# PROBLEM TO SOLVE:
Report each line from the entries in which "triphosphate" can be found.

┄┄┄┄┄┄

Pathway: ubiquinone biosynthesis
Organism: Aliivibrio fischeri (strain MJ11) (Vibrio fischeri)

Class: Cofactor biosynthesis

Member: 4-hydroxybenzoate octaprenyltransferase, gene ubiA (VFMJ11_2568), UniProt B5FCB4, EC 2.5.1.39
  all-trans-octaprenyl diphosphate + 4-hydroxybenzoate = 4-hydroxy-3-(all-trans-octaprenyl)benzoate + diphosphate [RHEA:27782]
  Cofactors: Mg(2+)
  Location: Cell inner membrane; Multi-pass membrane protein
  Evidence for the pathway: by sequence model
Member: Ubiquinone biosynthesis O-methyltransferase, gene ubiG (VFMJ11_1282), UniProt B5FDT8, EC 2.1.1.222, 2.1.1.64
  a 3-demethylubiquinol + S-adenosyl-L-methionine = a ubiquinol + S-adenosyl-L-homocysteine + H(+) [RHEA:44380]
  a 3-(all-trans-polyprenyl)benzene-1,2-diol + S-adenosyl-L-methionine = a 2-methoxy-6-(all-trans-polyprenyl)phenol + S-adenosyl-L-homocysteine + H(+) [RHEA:31411]
  Evidence for the pathway: by sequence model
Regulator: Probable protein kinase UbiB, gene ubiB (VFMJ11_0047), UniProt B5FF80, EC 2.7.-.-
  Location: Cell inner membrane; Single-pass membrane protein
  Function: Is probably a protein kinase regulator of UbiI activity which is involved in aerobic coenzyme Q (ubiquinone) biosynthesis.
Pathway: 7,8-dihydroneopterin triphosphate biosynthesis
Organism: Shewanella sp. (strain MR-7)

Class: Cofactor biosynthesis

Sub-pathway: 7,8-dihydroneopterin triphosphate from GTP
Step 1 of 1: GTP cyclohydrolase 1, gene folE (Shewmr7_0354), UniProt Q0HZU8, EC 3.5.4.16
  GTP + H2O = 7,8-dihydroneopterin 3'-triphosphate + formate + H(+) [RHEA:17473]
  Evidence for the pathway: by sequence model
Pathway: FAD biosynthesis
Organism: Methanobrevibacter ruminantium (strain ATCC 35063 / DSM 1093 / JCM 13430 / OCM 146 / M1) (Methanobacterium ruminantium)

Class: Cofactor biosynthesis

Sub-pathway: FAD from FMN
Step 1 of 1: FAD synthase, gene ribL (mru_1718), UniProt D3DZ18, EC 2.7.7.2
  FMN + ATP + H(+) = FAD + diphosphate [RHEA:17237]
  Cofactors: a divalent metal cation
  Function: Catalyzes the transfer of the AMP portion of ATP to flavin mononucleotide (FMN) to produce flavin adenine dinucleotide (FAD) coenzyme.
  Evidence for the pathway: by sequence model
Organism: Escherichia coli O127:H6 (strain E2348/69 / EPEC)

Sub-pathway: CoA from (R)-pantothenate
Step 1 of 5: Pantothenate kinase, gene coaA (E2348C_4286), UniProt B7UNV0, EC 2.7.1.33
  (R)-pantothenate + ATP = (R)-4'-phosphopantothenate + ADP + H(+) [RHEA:16373]
  Location: Cytoplasm
  Evidence for the pathway: by sequence model
Step 4 of 5: Phosphopantetheine adenylyltransferase, gene coaD (E2348C_3882), UniProt B7ULI9, EC 2.7.7.3
  (R)-4'-phosphopantetheine + ATP + H(+) = 3'-dephospho-CoA + diphosphate [RHEA:19801]
  Cofactors: Mg(2+)
  Location: Cytoplasm
  Evidence for the pathway: by sequence model

Pathway: coenzyme A biosynthesis (cofactor biosynthesis) in Escherichia coli O127:H6 (strain E2348/69 / EPEC).
Organism: Shewanella violacea (strain JCM 10179 / CIP 106290 / LMG 19151 / DSS12)

Sub-pathway: pyridoxine 5'-phosphate from D-erythrose 4-phosphate
Step 2 of 5: Erythronate-4-phosphate dehydrogenase, gene pdxB (SVI_2880), UniProt Q56733, EC 1.1.1.290
  4-phospho-D-erythronate + NAD(+) = (R)-3-hydroxy-2-oxo-4-phosphooxybutanoate + NADH + H(+) [RHEA:18829]
  Location: Cytoplasm
  Function: Catalyzes the oxidation of erythronate-4-phosphate to 3-hydroxy-2-oxo-4-phosphonooxybutanoate.
  Evidence for the pathway: by sequence model

Pathway: pyridoxine 5'-phosphate biosynthesis (cofactor biosynthesis) in Shewanella violacea (strain JCM 10179 / CIP 106290 / LMG 19151 / DSS12).
Organism: Oleidesulfovibrio alaskensis (strain ATCC BAA-1058 / DSM 17464 / G20) (Desulfovibrio alaskensis)

Sub-pathway: biotin from 7,8-diaminononanoate
Step 2 of 2: Biotin synthase, gene bioB (Dde_2655), UniProt Q30XZ5, EC 2.8.1.6
  (4R,5S)-dethiobiotin + (sulfur carrier)-SH + 2 reduced [2Fe-2S]-[ferredoxin] + 2 S-adenosyl-L-methionine = (sulfur carrier)-H + biotin + 2 5'-deoxyadenosine + 2 L-methionine + 2 oxidized [2Fe-2S]-[ferredoxin] [RHEA:22060]
  Cofactors: [4Fe-4S] cluster, [2Fe-2S] cluster
  Evidence for the pathway: by sequence model

Pathway: biotin biosynthesis (cofactor biosynthesis) in Oleidesulfovibrio alaskensis (strain ATCC BAA-1058 / DSM 17464 / G20) (Desulfovibrio alaskensis).
NAD(+) biosynthesis in Methanococcus maripaludis (strain C6 / ATCC BAA-1332)

Class: Cofactor biosynthesis

Sub-pathway: NAD(+) from nicotinamide D-ribonucleotide
Step 1 of 1: Nicotinamide-nucleotide adenylyltransferase, gene MmarC6_1092, UniProt A9A983, EC 2.7.7.1
  beta-nicotinamide D-ribonucleotide + ATP + H(+) = diphosphate + NAD(+) [RHEA:21360]
  Location: Cytoplasm
  Evidence for the pathway: by sequence model

Sub-pathway: iminoaspartate from L-aspartate (dehydrogenase route)
Step 1 of 1: L-aspartate dehydrogenase, gene nadX (MmarC6_0148), UniProt A9A7M3, EC 1.4.1.21
  L-aspartate + NADP(+) + H2O = oxaloacetate + NH4(+) + NADPH + H(+) [RHEA:11784]
  L-aspartate + NAD(+) + H2O = oxaloacetate + NH4(+) + NADH + H(+) [RHEA:11788]
  Evidence for the pathway: by sequence model
Tetrahydrobiopterin biosynthesis in Dictyostelium discoideum (Social amoeba)

Class: Cofactor biosynthesis

Sub-pathway: tetrahydrobiopterin from 7,8-dihydroneopterin triphosphate
Step 1 of 3: 6-pyruvoyl tetrahydrobiopterin synthase, gene ptsA, UniProt Q1ZXI0, EC 4.2.3.12
  7,8-dihydroneopterin 3'-triphosphate = 6-pyruvoyl-5,6,7,8-tetrahydropterin + triphosphate + H(+) [RHEA:22048]
  Cofactors: Zn(2+)
  Function: Involved in the biosynthesis of tetrahydrobiopterin, an essential cofactor of aromatic amino acid hydroxylases. Catalyzes the transformation of 7,8-dihydroneopterin triphosphate into 6-pyruvoyl tetrahydropterin (By similarity).
Pathway: biotin biosynthesis
Organism: Ruegeria pomeroyi (strain ATCC 700808 / DSM 15171 / DSS-3) (Silicibacter pomeroyi)

Class: Cofactor biosynthesis

Sub-pathway: biotin from 7,8-diaminononanoate
Step 2 of 2: Biotin synthase, gene bioB (SPO3338), UniProt Q5LN74, EC 2.8.1.6
  (4R,5S)-dethiobiotin + (sulfur carrier)-SH + 2 reduced [2Fe-2S]-[ferredoxin] + 2 S-adenosyl-L-methionine = (sulfur carrier)-H + biotin + 2 5'-deoxyadenosine + 2 L-methionine + 2 oxidized [2Fe-2S]-[ferredoxin] [RHEA:22060]
  Cofactors: [4Fe-4S] cluster, [2Fe-2S] cluster
  Evidence for the pathway: by sequence model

┄┄┄┄┄┄

# ANSWER BELOW:
Pathway: 7,8-dihydroneopterin triphosphate biosynthesis
Sub-pathway: 7,8-dihydroneopterin triphosphate from GTP
  GTP + H2O = 7,8-dihydroneopterin 3'-triphosphate + formate + H(+) [RHEA:17473]
Sub-pathway: tetrahydrobiopterin from 7,8-dihydroneopterin triphosphate
  7,8-dihydroneopterin 3'-triphosphate = 6-pyruvoyl-5,6,7,8-tetrahydropterin + triphosphate + H(+) [RHEA:22048]
  Function: Involved in the biosynthesis of tetrahydrobiopterin, an essential cofactor of aromatic amino acid hydroxylases. Catalyzes the transformation of 7,8-dihydroneopterin triphosphate into 6-pyruvoyl tetrahydropterin (By similarity).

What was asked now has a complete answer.